Cette question me conduit à évoquer la sûreté nucléaire : à l'heure actuelle, chaque pays à une législation propre avec des procédures d'autorisations particulières très lourdes, ce qui freine le développement de l'industrie nucléaire. Peut-on espérer une harmonisation européenne, voire internationale pour réduire cet obstacle ? Cette question a été au coeur des discussions que nous avons eues il y a quelques jours en Finlande, lorsque nous avons accompagné M. Laurent Wauquiez, votre collègue au Gouvernement.
Nous avons le grand plaisir de vous accueillir, monsieur le ministre. La commission de l'économie ayant des compétences en matière d'énergie, il est très intéressant de vous entendre avant le Conseil européen consacré à ce sujet.
Merci d'avoir bien voulu m'inviter à m'exprimer devant vos deux commissions réunies, à la veille du Conseil européen du 4 février consacré à l'énergie.
Les sommets des vingt-sept chefs d'État et de Gouvernement européens ne sont jamais des moments comme les autres. Mais celui-ci est encore plus particulier : il s'agit d'un véritable retour aux sources de la construction européenne.

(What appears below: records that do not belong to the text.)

One subsystem of A549_ATCC_Zielinski_2017_core (PhysiCelldFBA/dfba_sbml_models), a genome-scale metabolic model of Homo sapiens: 14 reactions and 12 genes.
The model file names no subsystems; reactions are grouped by the subsystem or pathway that their identifiers have in BiGG, VMH, KEGG or MetaCyc.

1. adenylosuccinate synthase, EC 6.3.4.4
   L-Aspartate + GTP + IMP → N6-(1,2-Dicarboxyethyl)-AMP + GDP + 2 H+ + Phosphate  (cytosol)
   Genes: ADSS2 or ADSS1 or ADSS1

2. phosphoribosylaminoimidazolecarboxamide formyltransferase, EC 2.1.2.3
   10-Formyltetrahydrofolate + 5-Amino-1-(5-Phospho-D-ribosyl)imidazole-4-carboxamide ⇌ 5-Formamido-1-(5-phospho-D-ribosyl)imidazole-4-carboxamide + 5,6,7,8-Tetrahydrofolate  (cytosol)
   Genes: ATIC

3. IMP cyclohydrolase, EC 2.1.2.3, 3.5.4.10
   H2O + IMP ⇌ 5-Formamido-1-(5-phospho-D-ribosyl)imidazole-4-carboxamide  (cytosol)
   Genes: ATIC

4. phosphoribosylglycinamide formyltransferase, EC 2.1.2.2
   10-Formyltetrahydrofolate + N1-(5-Phospho-D-ribosyl)glycinamide ⇌ N2-Formyl-N1-(5-phospho-D-ribosyl)glycinamide + H+ + 5,6,7,8-Tetrahydrofolate  (cytosol)
   Genes: GART or GART

5. phosphoribosylformylglycinamidine synthase, EC 6.3.5.3
   ATP + N2-Formyl-N1-(5-phospho-D-ribosyl)glycinamide + L-Glutamine + H2O → ADP + 2-(Formamido)-N1-(5-phospho-D-ribosyl)acetamidine + L-Glutamate + H+ + Phosphate  (cytosol)
   Genes: PFAS

6. phosphoribosylaminoimidazole synthase, EC 6.3.3.1
   ATP + 2-(Formamido)-N1-(5-phospho-D-ribosyl)acetamidine → ADP + 5-amino-1-(5-phospho-D-ribosyl)imidazole + 2 H+ + Phosphate  (cytosol)
   Genes: GART or GART

7. CTP synthase (glutamine), EC 6.3.4.2
   ATP + L-Glutamine + H2O + UTP → ADP + CTP + L-Glutamate + 2 H+ + Phosphate  (cytosol)
   Genes: CTPS2 or CTPS2

8. dihydroorotase, EC 3.5.2.3
   (S)-Dihydroorotate + H2O ⇌ N-Carbamoyl-L-aspartate + H+  (cytosol)
   Genes: CAD

9. IMP dehydrogenase, EC 1.1.1.205
   H2O + IMP + NAD+ → H+ + NADH + Xanthosine 5'-phosphate  (cytosol)
   Genes: IMPDH1 or IMPDH1 or IMPDH2

10. GMP synthase, EC 6.3.5.2
   ATP + L-Glutamine + H2O + Xanthosine 5'-phosphate → AMP + L-Glutamate + GMP + 2 H+ + Diphosphate  (cytosol)
   Genes: GMPS

11. orotidine-5'-phosphate decarboxylase, EC 4.1.1.23
   H+ + Orotidine 5'-phosphate → CO2 + UMP  (cytosol)
   Genes: UMPS

12. orotate phosphoribosyltransferase, EC 2.4.2.10
   Orotidine 5'-phosphate + Diphosphate ⇌ Orotate + 5-Phospho-alpha-D-ribose 1-diphosphate  (cytosol)
   Genes: UMPS

13. glutamine phosphoribosyldiphosphate amidotransferase, EC 2.4.2.14
   L-Glutamine + H2O + 5-Phospho-alpha-D-ribose 1-diphosphate → L-Glutamate + Diphosphate + 5-Phospho-beta-D-ribosylamine  (cytosol)
   Genes: PPAT

14. phosphoribosylglycinamide synthase, EC 6.3.4.13
   ATP + Glycine + 5-Phospho-beta-D-ribosylamine ⇌ ADP + N1-(5-Phospho-D-ribosyl)glycinamide + H+ + Phosphate  (cytosol)
   Genes: GART or GART

Subsystem: Purine and Pyrimidine Biosynthesis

Au commencement de l'Europe, celle des solidarités concrètes, celle de Robert Schuman et de Jean Monnet, il y avait l'énergie : la communauté européenne du charbon et de l'acier (CECA) en 1952, puis la communauté européenne de l'énergie atomique (EURATOM) en 1957.
Le volontarisme énergétique de l'Europe des Six a été l'un des moteurs de la croissance industrielle des Trente Glorieuses. Quel paradoxe pourtant, de constater que l'intégration européenne a effacé la politique commune de l'énergie. On nous disait qu'il n'y avait plus de bases juridiques. On n'évoquait plus l'énergie que sous l'angle de la mise en concurrence. Au fond, il n'y avait plus de politique de l'énergie, comme il n'y avait plus de politique industrielle. L'Europe oubliait ses racines. Nous avons réduit les enjeux énergétiques à ceux du climat : je ne dis pas qu'il faille réduire l'importance de la lutte contre le changement climatique, qui est fondamentale. Mais l'énergie, c'est aussi l'avenir de nos industries, le pouvoir d'achat de nos concitoyens, la compétitivité de l'Europe et la garantie d'avoir du gaz ou de l'électricité quand il faut se chauffer en hiver. C'est tout cela que nous avons réintroduit avec le traité de Lisbonne.
La politique de l'énergie a, enfin, son chapitre institutionnel spécifique. L'Europe va pouvoir renouer avec ses racines et reprendre le train de son histoire. Il était sans doute temps, car les élargissements successifs ont ramené l'énergie au centre des préoccupations européennes. La crise du gaz entre la Russie et l'Ukraine a souligné les graves déséquilibres d'approvisionnement en Europe. La nécessité de répondre à la croissance des besoins énergétiques, tout en diversifiant les sources, a montré qu'on ne pouvait pas accepter l'approche idéologique d'un mix énergétique unique à l'échelle de l'Europe. Un nombre toujours plus grand d'États européens s'interroge sur le « déni nucléaire » qui caractérise les discussions communautaires, au moment même où l'on constate la relance des programmes nucléaires civils dans nombre de pays dans le monde.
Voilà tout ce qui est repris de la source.